**Your objective**
Please find every line below that includes "Glycosaminoglycan" and report how many there are. Nothing else is needed.

**Stored entries**
# # # # # # #
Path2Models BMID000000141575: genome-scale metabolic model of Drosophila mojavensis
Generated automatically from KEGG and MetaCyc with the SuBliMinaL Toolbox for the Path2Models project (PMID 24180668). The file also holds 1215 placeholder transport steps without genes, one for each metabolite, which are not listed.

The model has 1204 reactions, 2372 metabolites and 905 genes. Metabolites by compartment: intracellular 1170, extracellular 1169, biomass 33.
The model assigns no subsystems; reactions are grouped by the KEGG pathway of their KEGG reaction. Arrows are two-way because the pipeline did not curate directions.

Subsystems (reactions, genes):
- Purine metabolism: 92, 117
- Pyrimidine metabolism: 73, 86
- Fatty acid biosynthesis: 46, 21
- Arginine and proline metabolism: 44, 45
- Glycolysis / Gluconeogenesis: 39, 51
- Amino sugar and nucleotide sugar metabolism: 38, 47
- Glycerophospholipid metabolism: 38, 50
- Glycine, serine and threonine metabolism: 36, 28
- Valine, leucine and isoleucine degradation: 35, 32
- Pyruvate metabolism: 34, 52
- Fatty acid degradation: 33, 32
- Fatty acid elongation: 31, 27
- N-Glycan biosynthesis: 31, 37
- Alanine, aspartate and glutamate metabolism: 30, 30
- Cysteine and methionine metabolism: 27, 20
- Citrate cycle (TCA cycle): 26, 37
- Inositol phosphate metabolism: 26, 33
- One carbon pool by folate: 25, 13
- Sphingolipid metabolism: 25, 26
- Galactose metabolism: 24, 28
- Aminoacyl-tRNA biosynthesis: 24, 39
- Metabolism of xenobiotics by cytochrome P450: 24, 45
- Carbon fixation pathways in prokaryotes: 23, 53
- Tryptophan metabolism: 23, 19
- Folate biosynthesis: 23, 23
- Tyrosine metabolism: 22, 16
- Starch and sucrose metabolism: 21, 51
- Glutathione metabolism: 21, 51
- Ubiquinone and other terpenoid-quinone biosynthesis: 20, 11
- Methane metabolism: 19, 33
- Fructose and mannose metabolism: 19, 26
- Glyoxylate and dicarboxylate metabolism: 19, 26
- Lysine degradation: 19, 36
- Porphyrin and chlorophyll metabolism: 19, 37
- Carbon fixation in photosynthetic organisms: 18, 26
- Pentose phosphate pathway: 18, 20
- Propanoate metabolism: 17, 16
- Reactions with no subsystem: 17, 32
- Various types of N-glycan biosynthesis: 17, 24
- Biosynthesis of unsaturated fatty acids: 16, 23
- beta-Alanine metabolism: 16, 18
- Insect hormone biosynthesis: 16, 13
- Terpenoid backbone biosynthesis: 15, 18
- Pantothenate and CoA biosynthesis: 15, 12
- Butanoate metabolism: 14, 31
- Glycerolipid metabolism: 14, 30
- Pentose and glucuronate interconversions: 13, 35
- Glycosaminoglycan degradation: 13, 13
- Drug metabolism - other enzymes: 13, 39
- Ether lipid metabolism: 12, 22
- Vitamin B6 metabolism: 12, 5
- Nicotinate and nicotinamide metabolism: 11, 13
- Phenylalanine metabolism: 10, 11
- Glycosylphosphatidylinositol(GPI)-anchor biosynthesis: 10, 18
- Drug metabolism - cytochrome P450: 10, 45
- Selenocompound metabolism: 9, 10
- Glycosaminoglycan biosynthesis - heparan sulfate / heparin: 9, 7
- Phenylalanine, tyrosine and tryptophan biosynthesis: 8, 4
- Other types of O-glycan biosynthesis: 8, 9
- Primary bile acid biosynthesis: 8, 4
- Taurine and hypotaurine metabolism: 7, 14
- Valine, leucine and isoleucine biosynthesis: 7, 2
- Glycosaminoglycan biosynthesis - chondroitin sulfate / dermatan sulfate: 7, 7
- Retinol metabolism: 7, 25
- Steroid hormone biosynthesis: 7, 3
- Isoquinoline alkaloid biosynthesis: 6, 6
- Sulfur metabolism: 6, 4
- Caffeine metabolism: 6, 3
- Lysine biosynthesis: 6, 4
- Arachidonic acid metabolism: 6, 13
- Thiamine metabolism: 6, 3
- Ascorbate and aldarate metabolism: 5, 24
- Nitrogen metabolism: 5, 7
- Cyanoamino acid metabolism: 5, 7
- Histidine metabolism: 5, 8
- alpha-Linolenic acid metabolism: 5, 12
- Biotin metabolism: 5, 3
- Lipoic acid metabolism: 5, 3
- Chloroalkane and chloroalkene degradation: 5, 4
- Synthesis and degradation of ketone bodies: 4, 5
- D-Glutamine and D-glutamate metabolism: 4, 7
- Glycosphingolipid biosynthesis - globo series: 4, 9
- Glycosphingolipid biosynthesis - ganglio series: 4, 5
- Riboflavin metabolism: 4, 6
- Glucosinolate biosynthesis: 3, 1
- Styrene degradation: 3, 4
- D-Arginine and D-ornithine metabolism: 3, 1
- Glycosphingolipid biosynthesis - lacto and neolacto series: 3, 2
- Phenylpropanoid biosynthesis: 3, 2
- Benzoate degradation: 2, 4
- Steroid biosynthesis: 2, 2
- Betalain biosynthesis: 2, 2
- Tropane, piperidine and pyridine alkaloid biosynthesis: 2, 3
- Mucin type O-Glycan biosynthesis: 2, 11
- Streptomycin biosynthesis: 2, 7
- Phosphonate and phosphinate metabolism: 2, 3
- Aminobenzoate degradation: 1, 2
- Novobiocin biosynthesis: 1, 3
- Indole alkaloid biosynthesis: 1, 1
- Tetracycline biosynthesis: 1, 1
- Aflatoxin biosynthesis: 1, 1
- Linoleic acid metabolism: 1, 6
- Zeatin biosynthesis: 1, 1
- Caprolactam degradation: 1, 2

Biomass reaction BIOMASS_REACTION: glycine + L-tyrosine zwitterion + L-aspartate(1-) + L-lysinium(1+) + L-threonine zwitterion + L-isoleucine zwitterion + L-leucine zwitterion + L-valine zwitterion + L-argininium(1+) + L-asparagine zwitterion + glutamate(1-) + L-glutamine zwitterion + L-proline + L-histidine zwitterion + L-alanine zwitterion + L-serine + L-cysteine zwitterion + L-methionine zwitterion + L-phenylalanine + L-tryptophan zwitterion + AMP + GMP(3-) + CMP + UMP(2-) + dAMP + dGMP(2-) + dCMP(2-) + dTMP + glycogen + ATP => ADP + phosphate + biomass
# # # # # # #
**Exercise output**
3